However, history or no history, the opera did not act as it should, and Mr. LaShelle decided to try what the effect of a new primadonna would be. He wanted Camille D'Arville, but she was not available; and by some marvellous stroke of good fortune he hit upon Christie MacDonald. How he happened to do it is a mystery. Christie MacDonald was, of course, well known as a very amiable little lady with a decided fancy for short skirts and for frisky and vivacious characters, that sang prettily and danced nimbly. Never for a moment had she been associated with the dignified prima donna. Nor had she ever been guilty of seriousness. Moreover, if the whole truth were to be told, her voice—though sweet, delicate, musical, and skilfully controlled—was by no means strong. Decidedly Christie MacDonald had other things besides a voice to make her attractive. There was her personality, magnetically feminine, her temperament, so sunshiny and happy, and her face, not exactly pretty, but immensely attractive when fun lighted it up with smiles.
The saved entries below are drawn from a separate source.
Thhalv10022278m.g targets
Eutrema salsugineum, PlantRegMap

Method: promoter scan with the factor's binding motif, no further support

Genes with the motif in their promoter (305):
Thhalv10000121m.g Thhalv10000227m.g Thhalv10000268m.g Thhalv10000269m.g Thhalv10000288m.g Thhalv10000500m.g Thhalv10000516m.g Thhalv10000793m.g Thhalv10000838m.g Thhalv10000868m.g Thhalv10001067m.g Thhalv10001104m.g Thhalv10001132m.g Thhalv10001175m.g Thhalv10001413m.g Thhalv10001583m.g Thhalv10001586m.g Thhalv10001787m.g Thhalv10001930m.g Thhalv10002052m.g Thhalv10002064m.g Thhalv10002073m.g Thhalv10002189m.g Thhalv10002279m.g Thhalv10002397m.g
Thhalv10002628m.g Thhalv10002778m.g Thhalv10002844m.g Thhalv10002923m.g Thhalv10002971m.g Thhalv10003038m.g Thhalv10003078m.g Thhalv10003081m.g Thhalv10003107m.g Thhalv10003471m.g Thhalv10003494m.g Thhalv10003541m.g Thhalv10003609m.g Thhalv10003790m.g Thhalv10003948m.g Thhalv10004056m.g Thhalv10004168m.g Thhalv10004265m.g Thhalv10004321m.g Thhalv10004369m.g Thhalv10004386m.g Thhalv10004539m.g Thhalv10004588m.g Thhalv10004631m.g Thhalv10004902m.g
Thhalv10005034m.g Thhalv10005175m.g Thhalv10005286m.g Thhalv10005577m.g Thhalv10005927m.g Thhalv10006334m.g Thhalv10006362m.g Thhalv10006390m.g Thhalv10006554m.g Thhalv10006562m.g Thhalv10006653m.g Thhalv10006671m.g Thhalv10006776m.g Thhalv10006794m.g Thhalv10006905m.g Thhalv10007219m.g Thhalv10007293m.g Thhalv10007325m.g Thhalv10007547m.g Thhalv10007680m.g Thhalv10007925m.g Thhalv10007946m.g Thhalv10007975m.g Thhalv10008144m.g Thhalv10008161m.g
Thhalv10008818m.g Thhalv10008833m.g Thhalv10008970m.g Thhalv10008991m.g Thhalv10009108m.g Thhalv10009286m.g Thhalv10009302m.g Thhalv10009357m.g Thhalv10009604m.g Thhalv10009693m.g Thhalv10009695m.g Thhalv10009731m.g Thhalv10009902m.g Thhalv10009938m.g Thhalv10010111m.g Thhalv10010134m.g Thhalv10010148m.g Thhalv10010243m.g Thhalv10010245m.g Thhalv10010392m.g Thhalv10010408m.g Thhalv10010483m.g Thhalv10010928m.g Thhalv10011083m.g Thhalv10011123m.g
Thhalv10011143m.g Thhalv10011333m.g Thhalv10011480m.g Thhalv10011534m.g Thhalv10011556m.g Thhalv10011583m.g Thhalv10011597m.g Thhalv10011854m.g Thhalv10011877m.g Thhalv10011920m.g Thhalv10012009m.g Thhalv10012061m.g Thhalv10012139m.g Thhalv10012140m.g Thhalv10012190m.g Thhalv10012219m.g Thhalv10012306m.g Thhalv10012483m.g Thhalv10012523m.g Thhalv10012627m.g Thhalv10012736m.g Thhalv10012885m.g Thhalv10013076m.g Thhalv10013369m.g Thhalv10013376m.g
Thhalv10013420m.g Thhalv10013477m.g Thhalv10013592m.g Thhalv10013758m.g Thhalv10013823m.g Thhalv10013907m.g Thhalv10013937m.g Thhalv10014008m.g Thhalv10014094m.g Thhalv10014099m.g Thhalv10014214m.g Thhalv10014522m.g Thhalv10014864m.g Thhalv10014882m.g Thhalv10014948m.g Thhalv10015040m.g Thhalv10015230m.g Thhalv10015280m.g Thhalv10015323m.g Thhalv10015389m.g Thhalv10015429m.g Thhalv10015432m.g Thhalv10015479m.g Thhalv10015487m.g Thhalv10015526m.g
Thhalv10015769m.g Thhalv10015785m.g Thhalv10015792m.g Thhalv10015821m.g Thhalv10015851m.g Thhalv10015988m.g Thhalv10016205m.g Thhalv10016218m.g Thhalv10016251m.g Thhalv10016260m.g Thhalv10016308m.g Thhalv10016377m.g Thhalv10016543m.g Thhalv10016602m.g Thhalv10016794m.g Thhalv10016970m.g Thhalv10016998m.g Thhalv10017056m.g Thhalv10017084m.g Thhalv10017233m.g Thhalv10017367m.g Thhalv10017423m.g Thhalv10017568m.g Thhalv10017570m.g Thhalv10017700m.g
Thhalv10017733m.g Thhalv10017846m.g Thhalv10017853m.g Thhalv10017882m.g Thhalv10017889m.g Thhalv10017920m.g Thhalv10017983m.g Thhalv10018104m.g Thhalv10018107m.g Thhalv10018183m.g Thhalv10018440m.g Thhalv10018469m.g Thhalv10018512m.g Thhalv10018583m.g Thhalv10018612m.g Thhalv10018648m.g Thhalv10018727m.g Thhalv10018769m.g Thhalv10018780m.g Thhalv10018785m.g Thhalv10018909m.g Thhalv10018961m.g Thhalv10019020m.g Thhalv10019462m.g Thhalv10019520m.g
Thhalv10019622m.g Thhalv10019781m.g Thhalv10019822m.g Thhalv10019829m.g Thhalv10019931m.g Thhalv10020012m.g Thhalv10020178m.g Thhalv10020299m.g Thhalv10020317m.g Thhalv10020324m.g Thhalv10020407m.g Thhalv10020746m.g Thhalv10020846m.g Thhalv10021023m.g Thhalv10021067m.g Thhalv10021281m.g Thhalv10021527m.g Thhalv10021724m.g Thhalv10021852m.g Thhalv10021864m.g Thhalv10021944m.g Thhalv10021961m.g Thhalv10021979m.g Thhalv10021988m.g Thhalv10022126m.g
Thhalv10022151m.g Thhalv10022183m.g Thhalv10022186m.g Thhalv10022244m.g Thhalv10022314m.g Thhalv10022420m.g Thhalv10022428m.g Thhalv10022724m.g Thhalv10022860m.g Thhalv10022905m.g Thhalv10023140m.g Thhalv10023149m.g Thhalv10023171m.g Thhalv10023243m.g Thhalv10023416m.g Thhalv10023606m.g Thhalv10023628m.g Thhalv10023688m.g Thhalv10023752m.g Thhalv10023808m.g Thhalv10023818m.g Thhalv10023900m.g Thhalv10023960m.g Thhalv10023991m.g Thhalv10024093m.g
Thhalv10024274m.g Thhalv10024534m.g Thhalv10024562m.g Thhalv10024627m.g Thhalv10024772m.g Thhalv10024838m.g Thhalv10024898m.g Thhalv10025090m.g Thhalv10025092m.g Thhalv10025111m.g Thhalv10025149m.g Thhalv10025392m.g Thhalv10025477m.g Thhalv10025550m.g Thhalv10025944m.g Thhalv10026033m.g Thhalv10026167m.g Thhalv10026262m.g Thhalv10026280m.g Thhalv10026337m.g Thhalv10026362m.g Thhalv10026762m.g Thhalv10026827m.g Thhalv10026973m.g Thhalv10026996m.g
Thhalv10027045m.g Thhalv10027116m.g Thhalv10027208m.g Thhalv10027322m.g Thhalv10027392m.g Thhalv10027414m.g Thhalv10027426m.g Thhalv10027466m.g Thhalv10027552m.g Thhalv10027576m.g Thhalv10027665m.g Thhalv10027684m.g Thhalv10027830m.g Thhalv10027906m.g Thhalv10027975m.g Thhalv10028108m.g Thhalv10028118m.g Thhalv10028205m.g Thhalv10028276m.g Thhalv10028581m.g Thhalv10028653m.g Thhalv10028707m.g Thhalv10028721m.g Thhalv10028779m.g Thhalv10028921m.g
Thhalv10029124m.g Thhalv10029129m.g Thhalv10029233m.g Thhalv10029349m.g Thhalv10029392m.g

Therefore Christie MacDonald's Princess Chic came as a great surprise. At first, she was apparently feeling her way in the rôle. She was, in fact, a model of discretion, but save in one particular her acting lacked force and conviction. As the peasant girl, in this three-sided impersonation, she was from the first exquisite. Never was the subtle attack of a modest maiden upon a susceptible man's heart more daintily or more fascinatingly exhibited. Under every circumstance Miss MacDonald was simple and straightforward in her methods, and absolutely free from affectation and self-consciousness. How thoroughly delightful that is! Singers, in particular, are the victims of conventional mannerisms, smiles that are meaningless and as a result expressionless, curious contortions with the eyes, and strange movements of the hands. How much they would gain by mastering the difficult art of artistically doing nothing!

With so much that was good in evidence during her earliest presentations of the Princess Chic, with her faults those of omission rather than commission, it was only natural that Miss MacDonald should improve greatly as she became thoroughly familiar with the requirements of the part, and as she gained experience in acting it. Especially did she seem to catch the spirit of the Princess Chic masquerading as the handsome young envoy. She developed a most entrancing swagger and the most captivating nonchalance. Her voice, too, which at first seemed almost too light for Mr. Edwards's trying music, was heard to a much better advantage later; and in spite of its want of volume, it had a strange insistency, a peculiar penetrating quality, which enabled it to balance admirably the full chorus in the ensemble climaxes.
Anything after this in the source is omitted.